FORT WAYNE, Ind. (NBC33) - Whether you prefer drinking a cold one on a hot day or trying a new one that your friends have been raving about there is always a time and occasion for a craft beer. And with so many styles and tastes to choose from, it is no wonder its popularity has taken off.
"Craft beer is a beer that's obviously hand-crafted, full of flavor,” says Jeremy Zuber, Head Brewer at Mad Anthony’s Brewery. “Typically it's full of hops. Everything about it is a lot more pleasing to drink than a normal light beer."
"Really, what makes a craft special is that it's natural and it has flavors that individuals enjoy sharing with their customers why this beer has a cider taste where this one has more of a plum taste," describes Tony Henry, the owner of Deer Park Irish Pub.
As Stan Ziherl, President of Five Star Distributing points out, it is all about the variety.
"Seasonal has become big, big a part of the craft beer. Sometimes tastes change with the seasons, so if it's a pumpkin ale around this time of year, or if it's a summer shandy in the summer time. It may be something a little hoppier or cold-style beer in the springtime and something a little bit more towards that warmer bourbon aged stout around Christmas time. There's a beer for every season."
It's been said the key to any good craft beer is innovation, and the good news is you don't have to travel very far to get a good craft beer. In fact, a majority of Americans live within 10 miles of a brewery, which is certainly the case in Indiana.
"Indiana as a whole is making great craft beer and we're starting to get recognized on a national scale for that,” says Zuber.
"Buying local is such a phenomenon now, and we've caught that spirit, and we try to support our local brewers,” Henry said.
Some examples of Indiana brewers include: Mad Anthony's (Fort Wayne), Three Floyds Brewing Company (Munster), Cutters (Bloomington), Chapman's (Angola), Sun King (Indianapolis), Bloomington Brewing Company (Bloomington), Upland (Bloomington), and Figure Eight (Valparaiso).
“All the breweries in Indiana are in the Breweries of Indiana Guild and we work together to help each other out.
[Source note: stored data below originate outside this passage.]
## Reaction sequence 11
(1) GTP => 2,5-Diamino-6-(5-phospho-D-ribosylamino)pyrimidin-4(3H)-one. GTP + 4 H2O <=> Formate + 2,5-Diamino-6-(5-phospho-D-ribosylamino)pyrimidin-4(3H)-one + 2 Orthophosphate (R00425, EC 3.5.4.25). Catalysed by 3,4-dihydroxy 2-butanone 4-phosphate synthase / GTP cyclohydrolase II: ribAB (SYNPCC7002_A0427).
(2) 2,5-Diamino-6-(5-phospho-D-ribosylamino)pyrimidin-4(3H)-one => 5-Amino-6-(5'-phosphoribosylamino)uracil. 2,5-Diamino-6-(5-phospho-D-ribosylamino)pyrimidin-4(3H)-one + H2O <=> 5-Amino-6-(5'-phosphoribosylamino)uracil + Ammonia (R03459, EC 3.5.4.26). Catalysed by diaminohydroxyphosphoribosylaminopyrimidine deaminase / 5-amino-6-(5-phosphoribosylamino)uracil reductase: ribD (SYNPCC7002_A1465).
(3) 5-Amino-6-(5'-phosphoribosylamino)uracil => 5-Amino-6-(5'-phospho-D-ribitylamino)uracil. 5-Amino-6-(5'-phospho-D-ribitylamino)uracil + NADP+ <=> 5-Amino-6-(5'-phosphoribosylamino)uracil + NADPH + H+ (R03458, EC 1.1.1.193). Catalysed by diaminohydroxyphosphoribosylaminopyrimidine deaminase / 5-amino-6-(5-phosphoribosylamino)uracil reductase: ribD.
(4) 5-Amino-6-(5'-phospho-D-ribitylamino)uracil => 5-Amino-6-(1-D-ribitylamino)uracil. Reaction R07280. No gene of this genome is placed on this step.
(5) New starting compound: D-Ribulose 5-phosphate => L-3,4-Dihydroxybutan-2-one 4-phosphate. D-Ribulose 5-phosphate <=> L-3,4-Dihydroxybutan-2-one 4-phosphate + Formate (R07281, EC 4.1.99.12). Catalysed by 3,4-dihydroxy 2-butanone 4-phosphate synthase / GTP cyclohydrolase II: ribAB.
(6) 5-Amino-6-(1-D-ribitylamino)uracil + L-3,4-Dihydroxybutan-2-one 4-phosphate => 6,7-Dimethyl-8-(D-ribityl)lumazine. 5-Amino-6-(1-D-ribitylamino)uracil + L-3,4-Dihydroxybutan-2-one 4-phosphate <=> 6,7-Dimethyl-8-(D-ribityl)lumazine + 2 H2O + Orthophosphate (R04457, EC 2.5.1.78). Catalysed by 6,7-dimethyl-8-ribityllumazine synthase: ribH (SYNPCC7002_A0136).
(7) 6,7-Dimethyl-8-(D-ribityl)lumazine => Riboflavin. 2 6,7-Dimethyl-8-(D-ribityl)lumazine <=> Riboflavin + 5-Amino-6-(1-D-ribitylamino)uracil (R00066, EC 2.5.1.9). Catalysed by riboflavin synthase: ribE (SYNPCC7002_A2264).
(8) Riboflavin => FMN. ATP + Riboflavin <=> ADP + FMN (R00549, EC 2.7.1.26). Catalysed by riboflavin kinase / FMN adenylyltransferase: ribF (SYNPCC7002_A2398).
(9) FMN => FAD. ATP + FMN <=> Diphosphate + FAD (R00161, EC 2.7.7.2). Catalysed by riboflavin kinase / FMN adenylyltransferase: ribF.

## Reaction sequence 12
(1) Malonyl-[acyl-carrier protein] => Malonyl-[acp] methyl ester. Reaction R09543. No gene of this genome is placed on this step.
(2) Malonyl-[acp] methyl ester => 3-Ketoglutaryl-[acp] methyl ester. Malonyl-[acp] methyl ester + Malonyl-[acyl-carrier protein] <=> 3-Ketoglutaryl-[acp] methyl ester + CO2 + Acyl-carrier protein (R10115, EC 2.3.1.179). Catalysed by 3-oxoacyl-[acyl-carrier-protein] synthase II: fabB (SYNPCC7002_A1002), fabF (SYNPCC7002_A1023).
(3) 3-Ketoglutaryl-[acp] methyl ester => 3-Hydroxyglutaryl-[acp] methyl ester. 3-Ketoglutaryl-[acp] methyl ester + NADPH + H+ <=> 3-Hydroxyglutaryl-[acp] methyl ester + NADP+ (R10116, EC 1.1.1.100). Catalysed by 3-oxoacyl-[acyl-carrier protein] reductase: fabG (SYNPCC7002_A2367).
(4) 3-Hydroxyglutaryl-[acp] methyl ester => Enoylglutaryl-[acp] methyl ester. 3-Hydroxyglutaryl-[acp] methyl ester <=> Enoylglutaryl-[acp] methyl ester + H2O (R10117, EC 4.2.1.59). Catalysed by 3-hydroxyacyl-[acyl-carrier-protein] dehydratase: fabZ (SYNPCC7002_A0070).
(5) Enoylglutaryl-[acp] methyl ester => Glutaryl-[acp] methyl ester. Enoylglutaryl-[acp] methyl ester + NADPH + H+ <=> Glutaryl-[acp] methyl ester + NADP+ (R10118, EC 1.3.1.10). Catalysed by enoyl-[acyl-carrier protein] reductase I: envM (SYNPCC7002_A1676).
(6) Glutaryl-[acp] methyl ester => 3-Ketopimeloyl-[acp] methyl ester. Glutaryl-[acp] methyl ester + Malonyl-[acyl-carrier protein] <=> 3-Ketopimeloyl-[acp] methyl ester + CO2 + Acyl-carrier protein (R10119, EC 2.3.1.179). Catalysed by 3-oxoacyl-[acyl-carrier-protein] synthase II: fabB, fabF.

Name of this pathway: Biosynthesis of cofactors - Picosynechococcus sp. PCC 7002
KEGG pathway syp01240
Class: Pathway map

We love beer, and we have a lot in common that way," says Zuber.
As Ziherl points out, supporting those breweries has really picked up steam.
"Craft beer local is relevant, it's important, and people want to support local breweries as they support local businesses.”
Sometimes the best way to support both entities is enjoying a cold craft beer over dinner. It's just a matter of finding the right one.
"If you're sitting down in a bar, restaurant, tavern a good way is to ask your wait staff,” advises Ziherl. “There are different styles and different tastes and once you know what someone likes, you can kind of fit them into a particular brand. And also it's a good way to pair things up with certain foods, make a decision based upon that because beers do go great with food and different beers enhance certain flavors.”
Tony Henry is quick to offer a few examples.
"Food pairings with beer is becoming very, very popular. Often a sausage and cheese goes very well with a porter. Even dessert - some of the fruit beers are wonderful with a cobbler."
Mad Anthony Brewery’s restaurant is no different, offering beer pairing with the various foods on their menu.
"Our menu has ideas to pair up a burger with an IPA, or pasta you know goes great with a stout. It's just that different flavors complement each other when it comes to food and beer."
But for Henry, this trend is a little hard to fathom.
"Who ever thought that we'd actually be pairing food with beers? It's absolutely mind boggling."
Per state law, alcohol sales on Sunday are illegal. The only exceptions to that rule are local breweries. They are the only entity that can legally sell beer on Sundays, so long as it is their product.